What was most shocking about David Cameron’s defence of the “bedroom tax” and its impact on disabled people – at prime minister’s question’s this week – was that he seemed to believe what he was saying.
It was deeply unnerving to watch our prime minister defend the indefensible, and to do it with the conviction of a student in a school debating society balloon debate arguing to keep Gandhi in the basket.
Cameron told MPs that people with “severely disabled children” and those who need round-the-clock care would all be “exempt” from changes to what he likes to call the “spare room subsidy”, when it comes into effect next month.
The changes will see housing benefit for those in social housing cut by 14 per cent if a household is found to have an unoccupied bedroom, and by 25 per cent if they have two or more unoccupied bedrooms. Children under 16 of the same gender – and all children under 10 – will be expected to share a bedroom.

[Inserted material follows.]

Column: 41467_2023_42560_MOESM12_ESM.xlsx-Graph_Input_eASQTL-Unnamed_6
Caption: iPSC-PPC transcriptome, we examined the distributions of egQTLs and eiQTLs per gene. Of the 561**9**  Supplementary Data 9
Genes (1760): MBTPS1 USP53 ZNF85 TAF8 SMPD1 NDUFA10 MRPS18C ARIH2 IGFN1 TACC2 YBEY LRIG2 GLT8D1 MRPS21 RBPMS ARL6IP4 CAMK1D CHURC1-FNTB LRRC75A CENPU CA11 NAGLU PRR4 CELA3A ATL3 P4HA2 COLGALT2 LLGL2 TCTN3 PAX8 PDIA3 GSKIP LCMT1 KCNA1 SLC45A3 STK32C WARS2 DDTL KAT8 NPNT BEGAIN ZNF232 ZDHHC4 CHMP1A UPK3A ENOSF1 LONP2 CFAP91 ACTN4 ZMYND19 PLEKHG5 ABAT PLCXD2 ZNF266 COL15A1 ARPIN-AP3S2 DMPK CTSZ HAPLN3 SMIM5 SMIM19 KPNB1 PTGFRN PLA2G4C LTBP4 ZNF7 ARHGAP8 POLE MAEA TWNK ITPA HPCAL1 KRABD5 NDRG4 FAS AP4M1 NBPF1 ZNF528 TMEM141 RRM1 PGGHG CTSE TMEM176B VAMP5 DEUP1 SLIT1 FAM53A ZNF589 TES FXYD6 LPIN1 SLC17A9 PVRIG FBXO27 NNT PM20D1 MAPT ATP5PO KANSL2 LRPPRC MLF1 SPEF2 RIGI HERPUD2 JADE2 PPP1CB RPE ERV3-1 RABEP1 KIRREL2 BKGD CAPG TP53I13 FN3K COL9A2 CTNNBIP1 ABCA5 ZFP30 SNRNP27 TBC1D16 NMT2 SNRPD3 GAA MPRIP RPL9 PRRG2 SERPINI1 MGST3 BTN3A2 RTRAF HEXD SRA1 SANBR FN3KRP CIAO3 SLC3A1 SARDH NUTM2B MTERF4 FAM149A C1RL MMP24 RUFY1 SERPINB1 DSTN DRC4 MRPL19 ATP5PF MZF1 RBBP9 SUPT4H1 USP45 TTC19 MLH3 ANGEL1 CNOT2 GAPDH EIF4B ANKLE2 C5 SLC25A39 EMILIN2 EEF1AKMT3 SLC67A1 LBHD1 POLR2D AKT1 CPT1B EIF6 POLR2J3 DDX11 RECQL COMMD2 RIN3 FBXL18 RSPH10B2 EDEM2 DEMA1 SLC9A3 TCAF2 NOP16 AP3D1 MRPL43 CPSF4 RBM19 PARL GINM1 FAM228B TVP23C NUP42 ZSWIM7 ATPAF1 NUDCD2 CFLAR BBS1 TUSC3 NOMO3 KCND3 GALT SNX25 PPP3R1 IREB2 LSS DIABLO VAX2 TINAGL1 TPRKB GPSM1 ARSA NME3 STAT6 TMEM263 SETD4 NPIPA1 LMBR1 USP36 CLCN3 LMAN2 ORC4 PYROXD2 RASA4 ALDH18A1 PTPRCAP CFAP410 RAB3IP DEF8 CNPPD1 SLFN13 ARL16 EFCAB14 HSDL2 NBEAL2 MC1R WASHC4 RPF2 NBPF3 PPFIA1 KRTCAP3 SNRNP35 UGDH TAGLN CCDC74A MTAP SCRN3 PYROXD1 RCN3 BOLA2-SMG1P6 MRPL48 ECI2 DGLUCY IFT122 SPOCK3 SGCE YPEL3 RAB5C DUSP23 FIS1 KIF26A EIF3C FRMD8 ANTKMT RP1L1 PDIA4 NUP85 PTK2B CBR1 RFT1 SHC2 LTBR CHP1 ELP2 CKAP5 LGALS8 ANKRD10 SLC25A27 ST8SIA3 TCEA3 LAMTOR4 FAM3B MOK DNHD1 STEAP3 STXBP4 NAT16 ITM2C PFKL CLN8 C4BPA CDK11B GPX8 MTCH2 CARS1 IL17RC WDR27 LHPP PSMF1 ZNF700 SLC26A1 LRRC27 CCDC180 MDH2 RGL3 STON1-GTF2A1L MRS2 LTAP1 NCOA6 AP1M2 CCNB1IP1 SLC19A3 UPF3A TMEM163 SLC44A3 SPARCL1 NOD1 RAB17 LY6H GNS PMS2 PCDHA9 HILPDA POM121 COX20 MAPRE1 SPIRE2 FANCA ZNF180 CAVIN3 NDUFA3 FKBP7 SAAL1 IGHMBP2 ZNF493 TRPT1 D2HGDH EDARADD MTG2 MISO1 DPYSL4 HGS NT5DC3 PEPD PLEKHA1 TMEM8B MTHFSD WDR4 SH3YL1 B3GALT6 PPIG GTPBP4 DYNLT1 KRR1 MAN1B1 PARP8 CDC50B MNMIP1 KLRK1 MKRN2 POLR2J2 SMUG1 TCF25 HPS1 ZNF132 INO80E RCCD1 TAMM41 EXOC3 RDH5 ENPP4 GATD1 SERPINB8 BCO2 MCM3AP DTX2 ZNF567 ZNF738 FLCN GLRA3 RCL1 GTPBP10 SFT2D1 ZNF124 ANKRD9 FDPS CRIPT RGS12 GCLC ALAD UBE2F STPG1 ELOB DDX24 GTF2H1 TIAM2 GGCT EBNA1BP2 SSR1 WASHC2A RNPS1 FAM177A1 PSMD5 ACADM CD46 GSTT2 TDRKH EDN3 GFER VIRMA UCP2 P4HB MTG1 CLBA1 LRRC19 C15orf61 ETV2 ABO ADORA2B TXNL4A PPP1R3B VDAC2 CIMAP3 CLDN15 GTF3C2 SNAP29 IGF2R GCOM1 SAT2 NUP43 NSUN2 CD81 CTNNB1 OS9 ETV4 BCKDHA PCDHA8 WAC CLN6 ZNF419 NAB1 FAM221A CLTCL1 ALS2CL PRDM5 CDK11A NMD3 GGT1 SLC29A3 PI4K2B LTA4H WDR6 NMT1 OPTN TRIM47 ERLEC1 SMAGP ADCY3 LRCH4 HDHD3 RPS2 NPIPB13 NME6 AK3 CALU THUMPD3 SCGN PCDHB8 CCDC122 TPM1 ABHD12 FIGNL1 TK2 PRKRIP1 C19orf33 TBC1D23 LGALS9 RNH1 BNIP2 SLC29A1 SNAPC4 MON1B UBE3B CYB561D2 ZNF286A SPATA33 MORN4 ZNF761 CNKSR3 PSME2 MUC1 ATG10 P2RX2 METTL2B GPR161 UGP2 LTBP3 OSGEP SNX19 LDLRAP1 RGPD8 NAA38 MUS81 DZANK1 CPT1C MYO7A UROS SCFD1 IVD RRBP1 ZNF501 PCDHA6 MTCL1 NDUFS1 ACSL3 PSMG4 TLE5 FAAH VAV3 PRIMPOL RPL13 UGT2B7 PTER KGD4 HARS1 SFTPA1 SYNE4 BAX CUZD1 RNASET2 MRPL30 WIPI1 LYZ ARMC7 CCZ1 SPSB2 DPM2 TUFM IMP4 CYRIB CHURC1 IFT38 RCHY1 SIRPB1 ACTR8 DNAAF19 FAH NPHP1 AURKA PLEKHG6 ZNF333 RTN4IP1 NOM1 MCM8 PNPLA2 SEZ6L2 IRF6 ELAPOR1 ZNF254 TMEM267 SLC2A8 PYCR2 SUPT5H ZNF480 BAIAP2L1 DNAJC15 CCDC198 POLA2 AHCTF1 CYP27C1 ZNF211 NECAB2 OSBPL10 NAGA SULT1A1 INPP5E ERICH5 NID2 TMEM255B INO80B PSEN1 FGGY MUC4 VAMP4 ZXDC ZDHHC24 REPIN1 COX6C ATP11A STAG3 MVP GPX1 TAF1B MAP6D1 ST3GAL3 POMT1 TBC1D31 PPIL6 LPP PRTG MRPS7 GALNT16 ATF7IP2 TMEM230 PSMD6 POMC MASTL ALDH9A1 NFATC3 WNT2B DYRK4 PIGL SPAG8 CC2D1B MTA2 MPPE1 ESPN PAPSS1 ADRA2C TRMO MAP3K6 ALDH16A1 EIF5 SFXN4 CFAP44 HAP1 UPK3BL1 ZNF506 GSTT1 COX4I1 MS4A7 GTF2H2 ANO9 ZNF600 PPA1 THOC5 ELOVL7 DNAAF2 FBXO10 RPL17 SPATC1L COG7 FZR1 UQCRH NEK6 NOL10 DCTN2 APTX LSG1 ALG8 PLEC SLC2A11 UBA6 MYO5C ZSCAN31 ST6GAL1 LIN7B GMPPB BTN3A3 ODAD1 C1orf54 AUH KLHDC4 PGCKA1 PKN2 SIRAL2 CEP70 NOTCH2NLC ORMDL1 GFPT1 SHLD3 FXR2 ZNF432 XRCC4 ZNF814 TUBG1 SMIM1 XPC SPART COX15 ATOSA PCDHA4 UBE2D3 SDHAF4 PLA2G4B ZNF34 FAM114A1 P4HTM RPL31 MED17 FKBP9 DBF4B PDGFRL SPRED2 ADIRF AMACR PMM2 NIT2 RCC1L ZNF875 CCT7 CHRNB1 RPS27L CRACR2B MRM2 FAM184B COPG2 SRP19 NRP1 ERICH1 DPP7 NSUN4 TRMT44 TMEM216 METTL27 ITGAV FBXO17 ZNF544 XPNPEP3 ALDH7A1 SIX3 TTC12 GLO1 SIRAL1 NUDT5 ECH1 BST1 SLC25A37 SCAMP3 LACTB TMTC4 SPARC TMEM128 CDIP1 TSPAN31 VPS11 PILRA ZNF518B CDC7 PRKCZ ZNF497 SLC25A23 VAPB TMED6 ULK4 RMDN1 CNTF PUS10 COX7A1 LYRM4 LRRFIP1 MMP24OS SLC41A1 MRPL21 LYSMD4 NMRAL1 DLG5 DMTN NIPSNAP3A MRNIP SEC22C IFNLR1 AGAP4 PXK ZNF568 NMI OVOL1 SEC31A HNRNPK SLC35F5 SMIM7 UIMC1 SCAMP2 MTUS1 LRR1 SLC9B2 TESK2 ZFYVE19 ATP5MF CHD1 TMEM18 MRPL51 SLC22A5 ABCD4 UFSP2 CRELD1 COX14 ZNF765 PHOSPHO2 TAS2R14 SPINT2 PILRB KCTD15 KHDC1 RIC3 BIN3 NIPSNAP1 ZNF181 PCDHA10 TXNDC5 UPK1B LMCD1 ELMO2 PARK7 KANK2 IL36R RPL7L1 TIPIN SPATA7 TTC23 ZNF584 ETFA NUP50 ARFGAP3 SELENON TMEM176A RHPN2 CEP57 NEIL2 STEAP2 ACP6 MED10 LITAF MARVELD2 HSD17B11 LRP11 NEK4 NGRN THEMIS2 ARPC2 WASHC3 PCSK7 MEAK7 PIGBOS1 HSP90B1 ZNF483 HRAS NADSYN1 VPS33A CBR3 FAM107B TPSD1 XRRA1 SYPL2 RNF185 CPSF1 PHF10 LSR PNMA8A SLC1A5 CAPN1 ERAP1 ACOT1 CCDC74B EIF3E MMUT CAST NPC2 RNF220 NUDT19 TRAPPC2B PHYH GSTP1 EML3 TUBB2A POLE4 GATD3 LRRFIP2 RPA2 DNAJA3 SERGEF PIGC RHOA MGST2 MARCHF8 NDUFS5 PON3 BTN2A2 NPIPB11 ANKRD49 ADA2 FAM76B BSPRY ZNF322 DPH3 IFI27L1 HACL2 PRORP PDPK1 UQCC6 CARD9 OXA1L ZNF585A CDS2 POP5 HSD17B12 TMX1 PTCHD4 IL32 RIOK2 REG3G SEPTIN8 IQCB1 VEGFC PECR POLR1E ZNF3 EIF2A ADHFE1 FOXH1 JUP C7 SEC16B GNAL GCLM CIB2 EEF1G CCDC32 TMEM129 SLC25A24 NDUFAF1 FBLIM1 RHEB POLR2L HCLS1 ERI1 RPL22L1 AP1M1 DNMBP MFN1 CEP72 PPP3CC PRPF18 ITGB1BP1 ST7L NSUN5 EPB41L1 FOXRED1 COLEC12 ETV1 ERVK3-1 PHTF1 CKB AMPD2 DEAF1 GNG10 LARGE2 PDCD5 LIMS1 STYXL1 ZNHIT6 KLHL18 IGSF21 ACCS RBM23 TSPAN14 CBS TPM2 PREP PLSCR4 RPS26 CHPT1 ATN1 TMEM14B ATP5PD PJA2 RPL17-C18orf32 PHLDB3 UVSSA ZNF79 CD5 ZNF320 NDUFV3 HES4 MRPL42 EIF1AD CAT FARP2 KATNBL1 IFNAR2 RAI1 TPR SCAMP5 RMC1 CPNE1 ESYT2 ACBD4 NOTCH3 MPHOSPH6 PRELID1 NARF SLC39A13 ACOT2 CASP3 ADAMTS16 EXTL2 GOLGA8A VIPR2 ATP1B1 ZNF684 ANO8 MARK3 RABGEF1 TEP1 KAT14 MMP25 SLC39A4 NTPCR PASK CBR4 KCNA6 CSDC2 POLRMT PRR13 AMT PDCD6IP POLR3G CD14 RHBDD2 TUBA8 CHLSN LYPD6B MRPL40 MAP4K4 STX2 ACSF3 SLC2A14 ITPRIPL1 ARL17A ZMYND12 EMC9 BEST3 CLDN3 NAPG TMBIM4 ZNF626 PCDHB14 PRDX1 ENTR1 GATC PEF1 CGGBP1 ADH5 CPNE3 PNKP RBCK1 KRT40 DHRS4L2 NUDT14 CDK20 MAPK13 DNAJC25 SLC35B4 WDR55 PIH1D1 SLC25A38 RPS28 BMP8B CANT1 PTPN18 NCAPG GCNT2 SPATA20 ECE2 C11orf91 GLIPR1L2 SLC25A26 CST2 DROSHA MAMDC4 HIP1R TMEM245 GNL3 GREB1 FXYD6-FXYD2 ADGRD1 NIF3L1 SMIM20 NOL4L GSTT2B IL17RA DGKB UBXN6 KLC2 RNF212 RHOQ LRRN1 FASTKD1 FAIM B4GALT7 ST3GAL5 LZTS3 FAM174C NEK3 POLD2 ATP6V1B1 CCDC66 CASTOR1 HMGB1 ERP27 SERPINI2 ZDHHC11 RMND1 SCN1B DRAM2 CCZ1B BECN1 KIFC2 TRMT1 PACS1 MXD1 FGL1 ALDH3A2 IL1R2 ITIH5 ARHGEF39 ACTR3C FXYD2 WDR18 ARPC1B TRIM16 FOXK2 CAMLG PCDHA11 BANF1 GPR108 CD151 STRBP COA8 SELENOO DKKL1 PRPSAP2 IGSF3 XRCC3 SLAMF8 AK6 KLHL5 LHX4 VEGFB DPY19L3 SFI1 SEC31B NAPRT DAP INPP4A COMMD9 NIPAL2 THEM4 U2SURP UFD1 PAK4 CFAP69 BRWD1 FTCD TMEM175 GLCE ZNF623 SMC2 SLC25A15 ZNF75A MRPS10 ANAPC13 KIAA1143 PLEKHG2 SCTR GCDH SMPDL3B CUX1 TRIM37 CTDNEP1 SLC38A9 AS3MT TICAM2 EXOSC9 ZMYND15 BCL2L2 PUS3 IL4R SNIP1 NARS2 OSCP1 HINFP SDHA SURF1 MZT2A AQP12B SHMT1 ISYNA1 SLC25A51 ZSCAN21 HID1 KISS1 NQO2 MTHFS AKR1A1 HEBP1 COPS3 ATP6V0A1 THSD7A ZDHHC11B TMEM220 TMEM50A PCDHB16 CCDC163 CCDC82 CDC25A INPP1 PLXNB2 PRKCD STX18 CDH2 DR1 TDP1 LRRCC1 SARS1 CD4 ZNF774 DCBLD1 CRELD2 FTSJ3 CYP4F12 TSFM ZNF276 LTF PLIN1 THNSL2 DIS3L BCL7B DMKN LXN GCAT HADHB ARHGEF12 CTSF PXYLP1 ATP5MC1 SLC35A3 PGAP3 DNAJC18 POLR2M PROCR C10orf88 JUND IMPA2 ZNF816 PPIL3 OXCT2 GDA ATP5MC2 TOR1AIP1 PARP9 BOLA2 C6orf141 PSPH NUP88 CHMP4C NICN1 SPOCK1 ATM TPP1 F11R CDH18 SPG21 EMID1 SEC16A IGFLR1 FADS2 LRRC61 RHOC PLD2 TBCK RNF149 EBAG9 MAN2B2 GUCY2C TVP23B IP6K2 NEO1 MXI1 CS PTGR2 RBL2 SPECC1L POMZP3 SELENOI LIPT2 PIGV CCDC60 CBY1 ACAD8 RAB29 NT5DC2 TTC8 BCCIP EFR3B TRPV5 PPCDC ASB1 PSRC1 TIFA TMEM51 AP3S2 MRPL36 FLYWCH1 PRELID2 JMJD7-PLA2G4B MRPL37 HBP1 ADGRE5 CDK19 CROCC CXXC5 C11orf24 SETD9 HINT1 C4orf33 SLC2A1 RARRES1 PIGF TAPBP SNAP23 ZNF304 RARRES2 PRKCA GEM TPST2 LCN12 CYP2B6 NAAA PSD3 ATP6V0E2 UAP1 DPEP1 STBD1 KPNA1 SPATA6L AMN TRIM38 STING1 ERBIN C1QBP SLC41A3 SMAD5 APIP GBP3 PLOD3 GNL2 OPN3 VXN ZNHIT1 TAF1C FADS1 HIKESHI CAMTA1 ITIH4 CHRNE TM7SF3 ADAM15 DDX43 GMCL1 CHFR CCDC47 TBCD CARS2 SERAC1 VAMP8 FTCDNL1 CNTNAP1 ZNF587 KYAT3 CLPS FBXW8 PPA2 DMAC2 ERCC6L2 ZNF83 ZFR2 CHAF1A EIF2B1 AAMDC TLCD5 MAK ATP5MJ MPZL3 RABL2B MAP1LC3A SERP1 WHRN TM9SF3 MLX FBXO7 EML5 RSPH10B WIPI2 RBM25 TMEM14A USP6 CCDC50 TUBG2 SMAP1 C15orf40 ERO1B SRP9 LIMD1 UNC50 GSTA1 TFCP2 TMEM50B TREX1 ZNF778 ETFRF1 ZNF117 HEATR6 NDUFAF8 FUZ SLC35E4 ASAP2 MS4A14 TMEM177 NPM1 ZNF391 CYSTM1 B4GALNT1 ALOX12 NT5C3B SLC25A21 EFEMP2 BAIAP2L2 ZNF496 DENND2A SH3BGR ZNF718 NDUFAF4 EFCAB13 ARL17B STX8 RPGRIP1L ZNF468 TSEN54 GOSR2 ODF2L ZNF410 SRGAP3 PGM3 UCHL3 ZNF577 PYGB RHBDF2 RNF25 IGF2BP3 UBA7 POLD3 RWDD3 ACP1 CARD11 PROSER2 DNAJC21 ROBO2 CCDC134 ZDHHC5 TTC38 CTBP2 KDM4C CCNY HDLBP FAM47E ARHGEF7 MMAB NHERF2 ALG5 ZFAND1 SMCO4 CEPT1 ZNF880 RNF8 IFITM2 NID1 ZNF717 GPATCH2L CDK10 IDUA CDC42 PSMD13 ING3 CYP3A5 BACE2 TCF7L2 CALML4 MRPL18 MUC20 BFAR KCNJ16 KIAA0586 PAAF1 HYI WDR97 SIPA1 PAM16 ZNF417 RGS14 FNTB CDC20 ZFP91 NBPF11 DIDO1 NFKB1 PROC JAGN1 SPMIP5 GGCX SMG7 DCXR GET1 RBMXL1 MUTYH SSC4D MIOS SNX5 PXDC1 ZNF773 FYCO1 NSF B3GNT4 PPIE GLMP MAP4 MRE11 PSMC5 DRAP1 POLL CTSH PPM1K FAM228A COL11A2 VEZT DDB2 PCDHB2 CCDC68 PARP2 RSU1 PTDSS2 FZD3 PCGF3 ATP2C2 GSTM5 SSBP4 CYP4V2 ZNF354A TRIOBP ANXA11 ZNF223 FTO QDPR TAF6 PPIL2 TRAPPC2L DMAP1 KIAA0753 SARS2 TMPRSS4 IFNAR1 ORAI2 ARHGEF5 PC DOK3 MFSD12 MLST8 KCNMB3 SLC7A5 SDR39U1 COL18A1 NEUROD1 RASA4B MYOM2 MTNAP1 TIGD7 IRAK1BP1 SRP14 SMDT1 ANKDD1A CYP2D6 WSB1 SELENOS AP2M1 CPS1 CARHSP1 YIPF5 ZNF639 PSMD9 C1QL1 RPL14 U2AF1L4 LENG8 C1orf159 PLTP NUDT2 HELQ HDHD5 MARCHF1 NUTM2D DNALI1 ASNS CBLN3 M6PR LGALSL B4GALT4 HSD17B1 SMIM8 DKK3 DDX51 CD59 ENO2 CCDC157 SLC38A10 POLR1D DARS1 HYOU1 PCP4 DMAC1 PHIP ATXN2L PIMREG SEMA4G PIGQ MGAT1 STARD3NL EXOSC7 SLC35E2B SNX16 FLRT3 PON1 TESMIN WWOX SMARCE1 MRPL55 CDC16 PPP2R3C TRIT1 NAE1 KIF13A TRIM73 MIX23 PMPCA SULT1A2 VWDE YWHAH LIPA WDR11 BABAM1 PGAP6 ZNG1B TRIM61 FAM20A PHLDB2 ASRGL1 RETREG2 ERGIC3 ZNF195 ASAH1 TIMM10 SNX14 GDPD5 EEF1AKMT2 LIG1 BCR SQSTM1 ZDHHC3 MRPL24 TRPC4AP ZBTB1 AURKC KRT23 NPC1 SLC3A2 RPS6KB2 TBC1D17 FAM20B PITRM1 RAC1 MMACHC TRNT1 SPG7 CAV2 RABL2A HMGN1 ZBTB48 TMC6 DELE1 TRIM4 IL33 PRMT7 ASCC1 EIF2B2 MAPK12 RBIS SCAND1 CYP2C8 SPATA2L FBF1 SNRPB2 RWDD2B AKR7A3 BCAT1 SUOX ELP5 SEPTIN2 MELTF ATAD1 QSOX2 POLR2J CYB5A CISD2 KHNYN TCP10L PSMA6 SIX2 CTSB TAPBPL ZNG1A RAB27B NRBP1 GALNT8 PWWP3A MPV17L ACO1 NDUFC2 KIFC3 ESPL1 SHISAL2B SEC14L6 GSS SCO1 ZNF749 CCDC125 RIC8A DUS3L SYPL1 MXRA7 ZFTRAF1 ZNF709 KDELR3 PNRC2 NUB1 SH3TC1 NENF CD8B POFUT4 CES1 PTOV1 TVP23C-CDRT4 ATAD3B PRXL2A DDX59 ZNF665 PFN2 DCAF4 ULK3 ITGB3 TCTN2 DOCK6 POLR2E HIGD1A STAP2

Cameron tried evasion, he tried bluster, he even flirted with some facts, but he didn’t tell MPs the whole story about the changes, as a Department for Work and Pensions spokeswoman confirmed to me later.
Although some families with children with high support needs will be exempt from the new regulation – if their council decides it would be unreasonable for a child to share a bedroom with a sibling for impairment-related reasons – this exemption is only at the discretion of the local authority, the DWP spokeswoman confirmed.
But what really made the prime minister’s defence so misleading was that this exemption for “severely disabled children” was the result of a court victory last year by disabled people and their families over the Department for Work and Pensions, a success the DWP will try to persuade the Supreme Court to overturn later this year.
Cameron’s round-the-clock care defence was just as full of holes. Only disabled people who need a spare room for an overnight paid care worker will be exempt from the bedroom tax, while those who rely on partners or other family carers for their support will still lose out.
The prime minister had to defend his government’s position because he and his fellow ministers have repeatedly pledged that, despite the brutality of their cuts, they will protect “the vulnerable”.
But whatever the impact of the abolition of Cameron’s “spare room subsidy”, “the vulnerable” will certainly not be protected. Instead, this latest cut will hit disabled people, and it will hit them hard.
The National Housing Federation says 230,000 disability living allowance claimants will lose an average of £728 per year in housing benefit (a total of about £167 million).
The government has offered just £30 million extra (to share with foster carers) to help disabled people in adapted properties hit by the bedroom tax.
One of the lawyers seeking a judicial review of the bedroom tax – on behalf of 10 individuals and families – says it will have a “catastrophic impact” on thousands of disabled children and adults.
The cuts, according to that solicitor, and – let’s be honest – almost everyone in the country who is not accepting a coalition paycheck, directly discriminate against disabled people.
Inclusion London, in its submission to the consultation on the future of the Equality and Human Rights Commission’s disability committee, warns that the under-occupation penalty (the bedroom tax) will have serious, lasting effects.
It will force disabled people who cannot afford the increase in the rent they will have to pay to move to less expensive areas, and potentially lose their jobs, their local support networks, their care packages, and contact with family and friends.
Tens of thousands of disabled people could fall further into debt.
Anne McMurdie, from Public Law Solicitors, another of the lawyers representing disabled claimants seeking a judicial review of the bedroom tax, says the long-term impact is likely to include the costs of rehousing, extra respite care, people being forced to move into residential accommodation, and expensive adaptations to people’s new homes.
And let’s not forget that these are disabled people who may soon be losing some or all of the support they currently rely on to meet some of their impairment-related costs, because of the cuts and reforms to disability living allowance.
Cameron’s creative use of what we journalists like to call “facts” didn’t end with housing benefit. He went further. He even tried to argue that the government was not cutting spending on disabled people’s benefits.
“There is no cut in the money going to the disabled,” he said.
That must be news to George Osborne, who has yet to come across a disability benefit that doesn’t make him want to run to his cellar and oil his axe.
Bizarrely, Tory chairman Grant Shapps – interviewed for an excellent You and Yours piece on the bedroom tax – appeared to have forgotten all about last year’s housing benefit court victory over the government, even though he was housing minister at the time.
Shapps, a close ally of Cameron, told the BBC’s Peter White that there were discretionary payments available for councils to give families with disabled children.
But he didn’t mention the court case, perhaps because if he had done so, it might have drawn attention to the fact that the government is trying to overturn the protection that court victory is now providing many families with disabled children.
The same disabled children David Cameron professes to be protecting from the cuts.
My dictionary defines a lie as “an untrue or deceptive statement deliberately used to mislead”.
I’ll leave it to others to decide whether David Cameron’s defence of the bedroom tax on Wednesday falls into that category.